Lahtvee2016 - Automatically generated model for S. cerevisiae - etoh40_1 (BioModels MODEL1511100003): Fatty acid biosynthesis
Organism: Saccharomyces cerevisiae
49 reactions.

reaction | equation | compartment | EC | gene rule | PMID
Acetyl-CoA acetyltransferase | 2 acetyl-CoA <-> CoA + acetoacetyl-CoA | cytosol | 2.3.1.9 | - | -
Long-chain-fatty-acid--CoA ligase 1 | ATP + lauric acid + CoA -> AMP + lauroyl-CoA + diphosphate | cytosol | 6.2.1.3 | - | -
Elongation of fatty acids protein 1 | malonyl-CoA + lauroyl-CoA -> CoA + CO2 + 3-keto-C14-CoA | cytosol | - | - | -
Microsomal beta-keto-reductase | NADPH + 3-keto-C14-CoA -> NADP(+) + 3-hydroxy-C14-CoA | cytosol | 1.-.-.- | - | -
Model-specific reaction, involved in the elongation of fatty acids | 3-hydroxy-C14-CoA -> H2O + trans-2-C14-CoA | cytosol | - | - | -
Enoyl reductase TSC13 | NADPH + trans-2-C14-CoA -> NADP(+) + myristoyl-CoA | cytosol | 1.3.1.38 | - | -
Elongation of fatty acids protein 1 | malonyl-CoA + myristoyl-CoA -> CoA + CO2 + 3-keto-C16-CoA | cytosol | - | - | -
Microsomal beta-keto-reductase | NADPH + 3-keto-C16-CoA -> NADP(+) + 3-hydroxy-C16-CoA | cytosol | 1.-.-.- | - | -
Model-specific reaction, involved in the elongation of fatty acids | 3-hydroxy-C16-CoA -> H2O + trans-2-C16-CoA | cytosol | - | - | -
Enoyl reductase TSC13 | NADPH + trans-2-C16-CoA -> NADP(+) + palmitoyl-CoA | cytosol | 1.3.1.38 | - | -
Elongation of fatty acids protein 2 | malonyl-CoA + palmitoyl-CoA -> CoA + CO2 + 3-keto-C18-CoA | cytosol | - | - | -
Microsomal beta-keto-reductase | NADPH + 3-keto-C18-CoA -> NADP(+) + 3-hydroxy-C18-CoA | cytosol | 1.-.-.- | - | -
Model-specific reaction, involved in the elongation of fatty acids | 3-hydroxy-C18-CoA -> H2O + trans-2-C18-CoA | cytosol | - | - | -
Enoyl reductase TSC13 | NADPH + trans-2-C18-CoA -> NADP(+) + octadecanoyl-CoA | cytosol | 1.3.1.38 | - | -
Elongation of fatty acids protein 2 | malonyl-CoA + octadecanoyl-CoA -> CoA + CO2 + 3-keto-C20-CoA | cytosol | - | - | -
Microsomal beta-keto-reductase | NADPH + 3-keto-C20-CoA -> NADP(+) + 3-hydroxy-C20-CoA | cytosol | 1.-.-.- | - | -
Model-specific reaction, involved in the elongation of fatty acids | 3-hydroxy-C20-CoA -> H2O + trans-2-C20-CoA | cytosol | - | - | -
Enoyl reductase TSC13 | NADPH + trans-2-C20-CoA -> NADP(+) + C20-CoA | cytosol | 1.3.1.38 | - | -
Elongation of fatty acids protein 2 | malonyl-CoA + C20-CoA -> CoA + CO2 + 3-keto-C22-CoA | cytosol | - | - | -
Microsomal beta-keto-reductase | NADPH + 3-keto-C22-CoA -> NADP(+) + 3-hydroxy-C22-CoA | cytosol | 1.-.-.- | - | -
Model-specific reaction, involved in the elongation of fatty acids | 3-hydroxy-C22-CoA -> H2O + trans-2-C22-CoA | cytosol | - | - | -
Enoyl reductase TSC13 | NADPH + trans-2-C22-CoA -> NADP(+) + C22-CoA | cytosol | 1.3.1.38 | - | -
Elongation of fatty acids protein 2 | malonyl-CoA + C22-CoA -> CoA + CO2 + 3-keto-C24-CoA | cytosol | - | - | -
Microsomal beta-keto-reductase | NADPH + 3-keto-C24-CoA -> NADP(+) + 3-hydroxy-C24-CoA | cytosol | 1.-.-.- | - | -
Model-specific reaction, involved in the elongation of fatty acids | 3-hydroxy-C24-CoA -> H2O + trans-2-C24-CoA | cytosol | - | - | -
Enoyl reductase TSC13 | NADPH + trans-2-C24-CoA -> NADP(+) + C24-CoA | cytosol | 1.3.1.38 | - | -
Elongation of fatty acids protein 2 | malonyl-CoA + C24-CoA -> CoA + CO2 + 3-keto-C26-CoA | cytosol | - | - | -
Microsomal beta-keto-reductase | NADPH + 3-keto-C26-CoA -> NADP(+) + 3-hydroxy-C26-CoA | cytosol | 1.-.-.- | - | -
Model-specific reaction, involved in the elongation of fatty acids | 3-hydroxy-C26-CoA -> H2O + trans-2-C26-CoA | cytosol | - | - | -
Enoyl reductase TSC13 | NADPH + trans-2-C26-CoA -> NADP(+) + C26-CoA | cytosol | 1.3.1.38 | - | -
Acyl-CoA desaturase 1 | octadecanoyl-CoA + 0.5 O2 -> H2O + octadecanoyl-9-ene-CoA | cytosol | 1.14.19.1 | - | -
Model-specific reaction, pools acyl-CoAs | 0.00829 decanoyl-CoA + 0.00828 lauroyl-CoA + 0.0192 myristoyl-CoA + 0.154 palmitoyl-CoA + 0.0375 octadecanoyl-CoA + 0.00573 tetradecanoyl-9-ene-CoA + 0.605 hexadecanoyl-9-ene-CoA + 0.162 octadecanoyl-9-ene-CoA -> acyl CoAs | cytosol | - | - | -
Acyl-CoA desaturase 1 | palmitoyl-CoA + 0.5 O2 -> H2O + hexadecanoyl-9-ene-CoA | cytosol | 1.14.19.1 | - | -
Acyl-CoA desaturase 1 | myristoyl-CoA + 0.5 O2 -> H2O + tetradecanoyl-9-ene-CoA | cytosol | 1.14.19.1 | - | -
Long-chain-fatty-acid--CoA ligase 1 | ATP + myristic acid + CoA -> AMP + myristoyl-CoA + diphosphate | cytosol | 6.2.1.3 | - | -
Long-chain-fatty-acid--CoA ligase 1 | ATP + palmitic acid + CoA -> AMP + palmitoyl-CoA + diphosphate | cytosol | 6.2.1.3 | - | -
Long-chain-fatty-acid--CoA ligase 3 | ATP + stearic acid + CoA -> AMP + octadecanoyl-CoA + diphosphate | cytosol | 6.2.1.3 | - | -
Long-chain-fatty-acid--CoA ligase 4 | ATP + CoA + hexadecanoyl-9-ene acid -> AMP + diphosphate + hexadecanoyl-9-ene-CoA | cytosol | 6.2.1.3 | - | -
Long-chain-fatty-acid--CoA ligase 4 | ATP + oleic acid + CoA -> AMP + diphosphate + octadecanoyl-9-ene-CoA | cytosol | 6.2.1.3 | - | -
Long-chain-fatty-acid--CoA ligase 4 | ATP + CoA + tetradecanoyl-9-ene acid -> AMP + diphosphate + tetradecanoyl-9-ene-CoA | cytosol | 6.2.1.3 | - | -
Carnitine acetyltransferase | acetyl-CoA + carnitinium -> CoA + O-acetylcarnitine | cytosol | 2.3.1.- | - | -
Enoyl-[acyl-carrier protein] reductase [NADPH, B-specific], mitochondrial | NADPH [mitochondria] + trans-but-2-enoyl-[acp] [mitochondria] <-> NADP(+) [mitochondria] + butyryl-[acp] [cytosol] | several | 1.3.1.10 | - | -
Enoyl-[acyl-carrier protein] reductase [NADPH, B-specific], mitochondrial | NADPH + trans-hex-2-enoyl-[acp] <-> NADP(+) + hexanoyl-[acp] | mitochondria | 1.3.1.10 | - | -
Enoyl-[acyl-carrier protein] reductase [NADPH, B-specific], mitochondrial | NADPH + trans-oct-2-enoyl-[acp] <-> NADP(+) + octanoyl-[acp] | mitochondria | 1.3.1.10 | - | -
Enoyl-[acyl-carrier protein] reductase [NADPH, B-specific], mitochondrial | NADPH + trans-dec-2-enoyl-[acp] <-> NADP(+) + decanoyl-[acp] | mitochondria | 1.3.1.10 | - | -
Enoyl-[acyl-carrier protein] reductase [NADPH, B-specific], mitochondrial | NADPH + trans-dodec-2-enoyl-[acp] <-> NADP(+) + dodecanoyl-[acp] | mitochondria | 1.3.1.10 | - | -
Enoyl-[acyl-carrier protein] reductase [NADPH, B-specific], mitochondrial | NADPH + trans-tetradec-2-enoyl-[acp] <-> NADP(+) + tetradecanoyl-[acp] | mitochondria | 1.3.1.10 | - | -
Enoyl-[acyl-carrier protein] reductase [NADPH, B-specific], mitochondrial | NADPH + trans-hexadec-2-enoyl-[acp] <-> NADP(+) + hexadecanoyl-[acp] | mitochondria | 1.3.1.10 | - | -
Enoyl-[acyl-carrier protein] reductase [NADPH, B-specific], mitochondrial | NADPH + trans-octadec-2-enoyl-[acp] <-> NADP(+) + stearoyl-[acp] | mitochondria | 1.3.1.10 | - | -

********************

**Required action**
Every line in the data that holds the string "cerevisiae" should be copied.

**Solution for this exercise**
Lahtvee2016 - Automatically generated model for S. cerevisiae - etoh40_1 (BioModels MODEL1511100003): Fatty acid biosynthesis
Organism: Saccharomyces cerevisiae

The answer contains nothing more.